Neither side alone can count as the sole, eminent reality since they are just partial aspects of a greater whole. Neither can their sum, for the simple reason that the past and future are never simultaneously present. Neither is reality beyond these two principles of open-emptiness and inclusive-transcendence, since besides these two there is no other way that reality can be experienced.

Insofar as these two principles are seen in isolation, the real interrelation between them becomes obscured. Upon collapse of the distinction between center and periphery in one’s awareness, the basis of this real interrelation becomes gradually disclosed over time but never once is it being anything other than itself. Anyone who sees this process to its ultimate end can be considered a perfect being, for their own nature is now completely in sync with the ultimate nature of reality experienced as the paradoxical unity or coalescence of open-emptiness and inclusive transcendence wherein inclusive transcendence is inclusively transcending the contrast between itself and open-emptiness and open-emptiness is disclosing the open-emptiness of the relation between itself and inclusive transcendence — at once losing themselves and becoming more of themselves in the process.   

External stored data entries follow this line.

Organism: Oryza barthii
Source: ObarthiiCyc enzyme list, placed on PMN pathways by enzyme name (computationally predicted pathway/genome database)

Reactions in order:
1. (+)-dihydrokaempferol + NADPH + dioxygen => (+)-taxifolin + NADP+ + H2O (EC 1.14.13.21)
   enzyme: flavonoid 3'-monooxygenase, encoded by OBART03G02740, OBART11G13630, OBART06G06570, OBART03G27760, OBART08G17080, OBART08G22600, OBART09G02750, OBART09G02770, OBART09G11770, OBART09G11790, OBART09G11800, OBART10G05550, OBART10G05570
2. (2S)-eriodictyol + dioxygen + 2-oxoglutarate => (+)-taxifolin + CO2 + succinate (EC 1.14.11.9)
   no enzyme is linked to this step in the database
3. (+)-taxifolin + NADPH + 2 H+ => (2R,3S,4S)-leucocyanidin + NADP+ (EC 1.1.1.219)
   enzyme: dihydroflavonol 4-reductase, encoded by OBART06G23020, OBART06G25020, OBART01G23740, OBART07G21240, OBART07G21280, OBART01G45960
   follows step 1
4. (+)-dihydrokaempferol + NADPH + H+ => (2R,3S,4S)-leucopelargonidin + NADP+ (EC 1.1.1.219)
   no enzyme is linked to this step in the database

Genes (19): OBART03G02740, OBART11G13630, OBART06G06570, OBART03G27760, OBART08G17080, OBART08G22600, OBART09G02750, OBART09G02770, OBART09G11770, OBART09G11790, OBART09G11800, OBART10G05550, OBART10G05570, OBART06G23020, OBART06G25020, OBART01G23740, OBART07G21240, OBART07G21280, OBART01G45960

This is the pathway leucopelargonidin and leucocyanidin biosynthesis

Identifier: PWY1F-823
Pathway class: Leucoanthocyanidin (flavan-3,4-diols) Biosynthesis
Linked pathways: proanthocyanidins biosynthesis from flavanols -> anthocyanin biosynthesis; (2R,3S,4S)-leucocyanidin -> proanthocyanidins biosynthesis from flavanols -> anthocyanin biosynthesis; (2R,3S,4S)-leucopelargonidin -> proanthocyanidins biosynthesis from flavanols -> anthocyanin biosynthesis; (+)-dihydrokaempferol -> flavonoid biosynthesis; (2S)-naringenin -> flavonoid biosynthesis
Evidence in the reference record: experimental
References: PMID 12828368, 12435592, 15720617, 11402179, 11287230, 10504566, 10536025, 8223617, 8685272, 11030432

Summary (from the reference record of this pathway):
General background: Leucoanthocyanidins such as leucopelargonidin and leucocyanidin are colorless intermediates in the biosynthetic course to build up the corresponding colored anthocyanins (anthocyanin biosynthesis) [PMID 12828368]. Leucoanthocyanidins are compounds at a branch-point embedded in that metabolic sequence. They either can be oxidized to form anthocyanins or can be reduced to serve as precursors for catechins and proanthocyanins (proanthocyanidins biosynthesis from flavanols) [PMID 12435592] [PMID 15720617]. As such leucoanthocyanidins represent an important regulatory point to feed a range of flavonoid subclasses of diverse biological properties [PMID 11402179]. Flavonoids are extensively modified by a number of reactions such as hydroxylation, methylation, glycosylation and acylation. The hydroxylation of the flavonoid B-ring at the 3',4' or 5' position leads to a variety of flavonoids contributing to different colors of flowers and seeds [PMID 11287230]. The monohydroxylated leucopelargonidin and the dihydroxylated leucocyanidin give rise to anthocyanins adding red/pink colors to a broad variety of plants, including Arabidopsis thaliana [PMID 10504566] [PMID 10536025]. About the pathway: Leucopelargonidin and leucocyanidin derive from dihydrokaempferol and dihydroquercetin, respectively which, in turn are either formed by a Fe2+/oxoglutarate-dependent hydroxylation of naringenin to generate dihydrokaempferol and eriodictyol to make dihydroquercetin [PMID 8223617] [PMID 8685272] or a cytochrome P450-dependent monooxygenase (flavonoid 3'hydroxylase) which hydroxylates dihydrokaempferol to form dihydroquercetin [PMID 11030432]. The discernible step in the biosynthetic route towards leucoanthocyanidins is the stereospecific reduction of (2R,3R)-dihydroflavonols carried out by dihydroflavonol 4-reductase. The enzyme exhibits a pronounced substrate specificity which determines a visible pattern of anthocyanins, catechins and proanthocyanidins indicative for certain species [PMID 12435592]. The lack of the B-ring modifying enzyme flavonoid 3',5'-hydroxylase catalyzing the formation of 3',4',5'-pentahydroxylated compounds and derivatives thereof (e.g. dihydromyricetin) in Arabidopsis [PMID 10536025] prevents the biosynthesis of the glucosylated anthocyanidins delphinidin, petunidin and malvidin, contributing to the blue/violet colors in plants (compare leucodelphinidin biosynthesis).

The Principle of Open-Emptiness will be elaborated upon in its own text on a later date.

This entry is dedicated to the late Peter Paul Kakol, to whom I am deeply grateful for his monumental contribution to global cross-cultural philosophical dialogue in particular and the Mahāyāna program in general: his posthumous magnum opus “Emptiness and Becoming” to which I owe a great deal for my own understanding of reality and myself.

Dear Peter, I have never met you personally, but you have been (and continue to be) one of my most profound teachers.